It’s been a busy Spring for Connecticut-based spirits company the CoreBev Group.
The startup is gearing up for two launches next month including a Greek rum and a non-alcoholic ready-to-drink cocktail— in addition to buying its own distillery.
Founded in 2017, CoreBev is a spirits producer that launched into the Northeast market with vodka brand Cylinder, which founder Stelio Stavrianos had been developing since 2012. In the subsequent years, the company has added its own canned cocktail seltzer brand, Pasha’s, and the BevNET Award-winning Moonlight Barista, a canned espresso martini in collaboration with cold brew coffee brand RISE Brewing Co. In 2022 it acquired RTD cocktail brand The Cocktail Chemist for an undisclosed amount in its first M&A deal.

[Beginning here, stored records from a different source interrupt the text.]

Fibrillin-2 (gene FBN2, UniProt P35556, HMDBP07680, locus 5q23-q31)

Organism: Homo sapiens
Location: Secreted; extracellular space; extracellular matrix
General function: Involved in calcium ion binding
Specific function: Fibrillins are structural components of 10-12 nm extracellular calcium-binding microfibrils, which occur either in association with elastin or in elastin-free bundles. Fibrillin-2- containing microfibrils regulate the early process of elastic fiber assembly
Domains: EGF_CA (PF07645), TB (PF00683)

Associated metabolites:
Calcium; Elastin; TGF-beta

Gene Ontology:
Component: proteinaceous extracellular matrix; extracellular matrix; extracellular region part
Function: calcium ion binding; extracellular matrix structural constituent; structural molecule activity; ion binding; binding; metal ion binding; cation binding

References:
PMID 19159218, PMID 14702039, PMID 15372022, PMID 1852206, PMID 8120105, PMID 7493032, PMID 9714438, PMID 9737771, PMID 10797416, PMID 11754102, PMID 19006240
Transport, Inner Membrane in Geobacter metallireducens
Subsystem of Feist2014 - Geobacter metallireducens GS-15 metabolism (BioModels MODEL2204190002), a genome-scale metabolic model of Geobacter metallireducens. It holds 127 reactions and 78 genes.

- 2-Oxobutanoate [cytosol] + H+ [cytosol] → 2-Oxobutanoate [periplasm] + H+ [periplasm]. 2-oxobutanoate transport out via proton symport (periplasm), no gene assigned.
- 3-Methylbutanoic acid [periplasm] + H+ [periplasm] → 3-Methylbutanoic acid [cytosol] + H+ [cytosol]. H+/Isovalerate symport (periplasm), encoded by Gmet_3031 or Gmet_0739 or Gmet_3288.
- 3-Methylbutanoic acid [periplasm] + Sodium [periplasm] → 3-Methylbutanoic acid [cytosol] + Sodium [cytosol]. Na+/Isovalerate symport (periplasm), encoded by Gmet_3031 or Gmet_0739 or Gmet_3288.
- 4-Hydroxybenzaldehyde [periplasm] + H+ [periplasm] → 4-Hydroxybenzaldehyde [cytosol] + H+ [cytosol]. 4-hydroxybenzoaldehyde transport in via proton symport  (periplasm), no gene assigned.
- 4-Hydroxybenzoate [periplasm] + H+ [periplasm] → 4-Hydroxybenzoate [cytosol] + H+ [cytosol]. 4-hydroxybenzoate transport in via proton symport  (periplasm), no gene assigned.
- ATP [cytosol] + H2O [cytosol] + D-Alanyl-D-alanine [periplasm] → ADP [cytosol] + D-Alanyl-D-alanine [cytosol] + H+ [cytosol] + Phosphate [cytosol]. D-alanyl-D-alanine (DalaDala) transport via ABC system (periplasm), no gene assigned.
- arsenite [cytosol] + Sodium [periplasm] → Sodium [cytosol] + arsenite [periplasm]. arsenite transporter via sodium antiport (periplasm), encoded by Gmet_0520.
- butanol [periplasm] + H+ [periplasm] ⇌ butanol [cytosol] + H+ [cytosol]. Butanol transport via proton symport (periplasm), no gene assigned.
- ATP [cytosol] + H2O [cytosol] + butanesulfonate [periplasm] → ADP [cytosol] + butanesulfonate [cytosol] + H+ [cytosol] + Phosphate [cytosol]. butanesulfonate transport via ABC system (periplasm), encoded by (Gmet_1901 and Gmet_1899 and Gmet_1900) or (Gmet_0996 and Gmet_0997 and Gmet_0998).
- Butyrate (n-C4:0) [periplasm] + H+ [periplasm] → Butyrate (n-C4:0) [cytosol] + H+ [cytosol]. Butyrate transport via proton symport (periplasm), encoded by Gmet_3031 or Gmet_0739 or Gmet_3288.
- Butyrate (n-C4:0) [periplasm] + Sodium [periplasm] → Butyrate (n-C4:0) [cytosol] + Sodium [cytosol]. Butyrate transport via sodium symport (periplasm), encoded by Gmet_3031 or Gmet_0739 or Gmet_3288.
- Benzyl alcohol [periplasm] + H+ [periplasm] → Benzyl alcohol [cytosol] + H+ [cytosol]. benzyl alcohol transport in via proton symport (periplasm), no gene assigned.
- Benzaldehyde [periplasm] + H+ [periplasm] → Benzaldehyde [cytosol] + H+ [cytosol]. Benzaldehyde transport in via proton symport (periplasm), no gene assigned.
- Benzoate [periplasm] + H+ [periplasm] → Benzoate [cytosol] + H+ [cytosol]. Benzoate transport in via proton symport (periplasm), no gene assigned.
- H+ [cytosol] + 2 Chloride [periplasm] ⇌ 2 Chloride [cytosol] + H+ [periplasm]. chloride transport via proton antiport (2:1) (periplasm), encoded by Gmet_3470.
- CO2 [periplasm] ⇌ CO2 [cytosol]. CO2 transporter via diffusion (periplasm), no gene assigned.
- p-Cresol [cytosol] + H+ [periplasm] → H+ [cytosol] + p-Cresol [periplasm]. p-cresol transport out via proton antiport (periplasm), no gene assigned.
- D-Alanine [periplasm] + H+ [periplasm] → D-Alanine [cytosol] + H+ [cytosol]. D-alanine transport in via proton symport (periplasm), no gene assigned.
- ATP [cytosol] + H2O [cytosol] + ethanesulfonate [periplasm] → ADP [cytosol] + ethanesulfonate [cytosol] + H+ [cytosol] + Phosphate [cytosol]. ethanesulfonate transport via ABC system (periplasm), encoded by (Gmet_0996 and Gmet_0997 and Gmet_0998) or (Gmet_1901 and Gmet_1899 and Gmet_1900).
- Ethanol [periplasm] ⇌ Ethanol [cytosol]. ethanol reversible transport via diffusion (periplasm), no gene assigned.
- ATP [cytosol] + CoA [cytosol] + H+ [periplasm] + Isobutyrate [periplasm] → AMP [cytosol] + H+ [cytosol] + Isobutyryl-CoA [cytosol] + Diphosphate [cytosol]. fatty-acid--CoA ligase (isobutanoate transport via vectoral Co-A coupling) (EC 6.2.1.3), encoded by Gmet_2020.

Now, the company is adding two more products to its portfolio. Premium rum, Kavo, which is set to hit shelves in June, was inspired by Stavrianos’ Greek heritage and a geographic niche in the rum market. The entrepreneur worked with a Greek distiller for two years to bring the product to fruition, which he’s confident is the first of its kind.
“I had to really look into the market and see what can I do that’s true to my roots? And what can I do that no one else is doing?” he asked. “And the answer was [Greek] rum.”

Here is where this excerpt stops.